* Work order
Return all lines in the data where the string "were" can be found.

* Data excerpts
Paper: PMC1890293
Gene lists read by software from the paper's tables and supplementary files (Rummagene). Names were converted to human gene symbols, whatever the organism studied; row order is not kept.

Column: 1471-2164-8-129-S1.xls-Additonal_file1-Gene_name
Caption: Ninety-eight orthologous CT pairs were defined in this way (see Methods and additional file **1**)  Additional File 1Homology data on the human:chimpanzee putative orthologues used in this study. Excel spreadsheet presenting homology data on the human:chimpanzee putative orthologues  Click here for file
Genes (229): IHO1, HNRNPM, PAGE1, ZBTB45, ACTL8, GRIA3, ZCCHC13, SLCO6A1, SERPINB7, TDRD6, PAGE3, MAGEA8, MAGEA12, KNL1, XAGE2, TTC39C, TCEAL9, RPS6KA6, XAGE3, MTCP1, CD226, CPLX4, AWAT2, CRISP2, KCTD1, PRAMEF6, TWSG1, SMS, ACTRT1, SAGE1, RPRD1A, CFAP53, SERPINB12, HIPK4, CLEC4M, NLRP4, ARMC3, F8A1, U2AF1L4, CCDC33, SLC25A14, DHX34, CPXCR1, CTCFL, PDHA1, TEX15, NEDD4L, SYCP1, APLN, ADAM2, GJB1, COX6B2, CCDC110, CRLF1, NOX1, ATP7A, REPS2, NR0B1, TYMS, SSX4, ALG13, MSL3, PAGE4, RBBP8, TDRD1, MORC1, PRAME, CSAG1, ZBTB14, TPTE, PRRG2, NAT14, MC4R, NXF2, SPO11, PCYT1B, ZNF383, H2AB2, LEMD1, RNF152, SPANXN5, MEP1B, GATA6, BAGE, LDHC, TCEAL4, SETBP1, ZNF226, TRAPPC8, MAGEA9, NLGN4X, PRAMEF2, SSX1, CTPS2, MAGEA10, RAB9A, DSG4, PPP5C, BABAM1, KLHL4, LOXHD1, GABRE, RNF113A, SSX5, VSIG1, ASB9, ZNF536, DDX43, SYCE1, PCDH11X, IGSF1, SLC10A3, CSAG2, PQBP1, PCDH19, KLF8, DDX53, SPANXN2, TCEAL2, ZNF24, MAGEB4, GAGE4, PRPS2, XAGE5, FAM187B, MAGEA2, SYTL5, ZNF419, MAGEB5, NETO1, CCDC68, PAGE2B, ST8SIA3, PRPS1, TRIP10, PKN1, ZNF625, SPIRE1, PHF6, PRAMEF4, CABYR, HSPB9, TULP2, EPPIN, ARHGAP6, GPM6B, PHLPP1, MFSD12, NOL4, P2RY4, ZSCAN1, CNDP2, GAGE8, MORF4L2, CLPTM1, PRRG1, PHKA1, TREX2, RNASEH2A, MAGEB6, VMAC, CD99L2, IMPACT, FMR1NB, MAGEA4, KRABD4, FTHL17, PAGE5, PTBP1, HORMAD1, ARMCX3, PTPN2, CIDEA, PRAMEF1, FATE1, TPGS2, RP2, CEACAM3, LUZP4, VSIG4, SALL3, HAPLN4, PRAMEF10, RMC1, PRAMEF8, NDP, ALAS2, EID2B, MAGEB3, GNAL, BRDT, IER3IP1, MAGEB2, DKKL1, ARHGEF9, CDK16, CTAGE1, ZXDB, MTCL1, WDR62, TSPY1, ZNF165, MIA2, GPR34, NUP62CL, LSM14A, MAGEA11, FGF13, ZC4H2, EOLA2, MAGEB1, MCTS1, GNG7, DTNA, PRAMEF5, AKAP4, SEPTIN6, NLRP12, YIF1B, SSX2, SIRT6, SPANXD, NUDT10, ZNF521, KDELR1, SPMAP2, BEX1, HNRNPH2, ZNF85

Column: 1471-2164-8-129-S2.xls-Additional_file2-Gene_name
Caption: pairwise sequence alignments of the human and chimpanzee orthologues using phylogenetic analysis (PAML package [**2**)  Additional File 2Phylogenetic analysis of CT and control gene ORFs using codeml. Excel spreadsheet presenting data additional to that displayed in Table 2  Click here for file
Genes (228): ACTRT1, GPM6B, SSX2, MAGEB2, RNASEH2A, ZNF521, TPGS2, MAGEA9, ZC4H2, TDRD1, SPIRE1, EPPIN, TRIP10, ADAM2, NOL4, TTC39C, KNL1, PRAMEF5, KLHL4, H2AB2, TWSG1, GABRE, RPS6KA6, MIA2, ARMC3, U2AF1L4, BABAM1, NLRP4, SLC10A3, VSIG4, ZBTB45, ARHGAP6, PAGE4, PRRG2, KDELR1, MEP1B, TSPY1, SIRT6, TEX15, TDRD6, NAT14, ZBTB14, VSIG1, MAGEA10, AKAP4, NETO1, PAGE5, P2RY4, NUP62CL, SALL3, PCDH11X, SLCO6A1, PQBP1, ZNF383, CEACAM3, PRAMEF4, BRDT, ZNF24, SPANXN5, CTAGE1, NEDD4L, ASB9, ALAS2, SMS, FGF13, TULP2, NXF2, NUDT10, NLGN4X, TREX2, HIPK4, XAGE3, IER3IP1, HAPLN4, TPTE, CRISP2, KLF8, HORMAD1, FATE1, NDP, MAGEB6, TRAPPC8, XAGE5, IHO1, GNG7, PRAMEF10, DHX34, CRLF1, IMPACT, KCTD1, SYCE1, F8A1, MORC1, SLC25A14, TCEAL2, PHKA1, SSX1, MFSD12, SETBP1, ST8SIA3, MAGEA2, HSPB9, DSG4, EID2B, ZXDB, HNRNPH2, SAGE1, MC4R, CPXCR1, XAGE2, BAGE, PRAME, DDX53, GATA6, RNF152, SYTL5, SERPINB12, PAGE2B, PTBP1, PKN1, FMR1NB, RMC1, CABYR, LUZP4, ZNF165, TCEAL9, RP2, GAGE8, SYCP1, CSAG1, YIF1B, MAGEA8, NR0B1, PRRG1, PAGE3, ZNF536, EOLA2, PHF6, WDR62, MAGEB4, MAGEA4, ZCCHC13, TYMS, LOXHD1, GNAL, ZNF419, TCEAL4, ATP7A, RPRD1A, ZNF226, LSM14A, PPP5C, PRAMEF6, PRAMEF1, FAM187B, APLN, NLRP12, LDHC, RNF113A, PAGE1, KRABD4, MORF4L2, SPO11, BEX1, RBBP8, CIDEA, MAGEB5, CD99L2, CLPTM1, MTCP1, HNRNPM, GAGE4, PCYT1B, CCDC68, CTPS2, PHLPP1, MAGEA12, ARHGEF9, MCTS1, CD226, CTCFL, RAB9A, COX6B2, GPR34, CSAG2, SPMAP2, CLEC4M, PRPS2, ALG13, PRAMEF8, PRPS1, CCDC110, CFAP53, PTPN2, PCDH19, SERPINB7, CDK16, SSX5, GRIA3, VMAC, ZNF625, ACTL8, CPLX4, ARMCX3, DTNA, SPANXN2, PDHA1, SSX4, PRAMEF2, GJB1, IGSF1, REPS2, DKKL1, LEMD1, MTCL1, CNDP2, FTHL17, NOX1, ZSCAN1, MSL3, DDX43, ZNF85, MAGEB3, MAGEA11, SPANXD, MAGEB1, CCDC33, AWAT2

Column: 1471-2164-8-129.nxml--CT_Number
Caption: a limited number of CT genes have been recognised as undergoing positive selection (Table **4**)  Reports of positive selection pressure on CT genesMAGEA4MAGEA5MAGEA10BAGE2MAGEB2MAGEB3SSX1SSX8MAGEC2MAGEC3SPANX-N2SPANX-N3SPANX-N4SPANX-N5SPANXASPANXBSPANXCSAGE1PAGE1FMR1NBFTHL17SLCO6A1CXorf48THEGPASD1TULP2CPXCR1PIWIL2PRAME
Genes (47): LDHC, HORMAD1, ADAM29, CCDC33, ARMC3, SYCP1, NXF2, TFDP3, SPO11, ADAM2, RBM46, BRDT, TPTE, HSPB9, CRISP2, FTHL17, LIPI, SYCE1, MAGEC2, LEMD1, PASD1, ACTL8, SLCO6A1, SPMAP2, IHO1, FATE1, CT45A1, MORC1, EPPIN, COX6B2, PAGE5, SAGE1, CTCFL, CT55, SPACA3, CAGE1, ZNF165, TULP2, DDX53, LUZP4, MAGEC1, CPXCR1, DKKL1, FMR1NB, DDX43, KNL1, TEX15

Column: 1471-2164-8-129.nxml--Family_Name
Genes (50): FMR1NB, HORMAD1, CCDC33, CTAGE1, CTCFL, KNL1, KDM3A, TSPY1, SAGE1, BRDT, SLCO6A1, CTAG1B, SPO11, CT45A1, ACTL8, BAGE, TFDP3, FTHL17, HSPB9, TEX15, ZNF165, CRISP2, ARMC3, TPTE, SYCE1, TSSK6, IHO1, PRAME, ADAM2, LUZP4, SPACA3, DDX53, PASD1, CT55, FATE1, ADAM29, MORC1, DKKL1, NXF2, NLRP4, SPMAP2, SYCP1, CPXCR1, LDHC, TULP2, COX6B2, LIPI, EPPIN, LEMD1, DDX43

Column: 1471-2164-8-129.nxml--Gene_Name
Genes (83): MAGEB2, PAGE2B, MORC1, CCDC33, CPXCR1, HSPB9, LEMD1, PAGE4, MAGEB6, ADAM2, PRAMEF4, NXF2, PRAME, XAGE2, XAGE5, NLRP4, SYCE1, TEX15, CSAG1, MAGEA9, TPTE, FATE1, GAGE4, SSX1, EPPIN, SPANXN2, ACTL8, PAGE1, MAGEA8, TULP2, PRAMEF6, MIA2, PAGE5, MAGEA11, COX6B2, CTAGE1, SYCP1, MAGEA4, SPMAP2, FMR1NB, CCDC110, IHO1, MAGEA10, LUZP4, TDRD6, TDRD1, GAGE8, DDX43, MAGEB5, KNL1, PRAMEF10, FTHL17, CRISP2, DDX53, PRAMEF5, SPANXD, SSX2, SSX5, PRAMEF1, SSX4, DKKL1, LDHC, XAGE3, BAGE, MAGEB1, ZNF165, MAGEB3, TSPY1, HORMAD1, PRAMEF8, ARMC3, CTCFL, BRDT, MAGEA12, CSAG2, MAGEA2, SPANXN5, SPO11, SLCO6A1, SAGE1, PAGE3, PRAMEF2, MAGEB4

Column: 1471-2164-8-129.nxml--CT_family
Genes (13): SAGE1, CPXCR1, CT55, FMR1NB, CAGE1, SPMAP2, PIWIL2, MAGEC1, FTHL17, TULP2, PASD1, PAGE5, SLCO6A1

Column: 1471-2164-8-129.nxml--Gene_name
Genes (25): SAGE1, SPMAP2, MAGEA4, SPANXB1, SPANXN3, TULP2, MAGEA10, SLCO6A1, SPANXN5, MAGEC3, PASD1, SPANXN2, MAGEB3, SSX1, FMR1NB, PIWIL2, SPANXA2, CPXCR1, MAGEB2, PRAME, CT55, FTHL17, MAGEC2, SPANXC, PAGE1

* Response for this exercise
Gene lists read by software from the paper's tables and supplementary files (Rummagene). Names were converted to human gene symbols, whatever the organism studied; row order is not kept.
Caption: Ninety-eight orthologous CT pairs were defined in this way (see Methods and additional file **1**)  Additional File 1Homology data on the human:chimpanzee putative orthologues used in this study. Excel spreadsheet presenting homology data on the human:chimpanzee putative orthologues  Click here for file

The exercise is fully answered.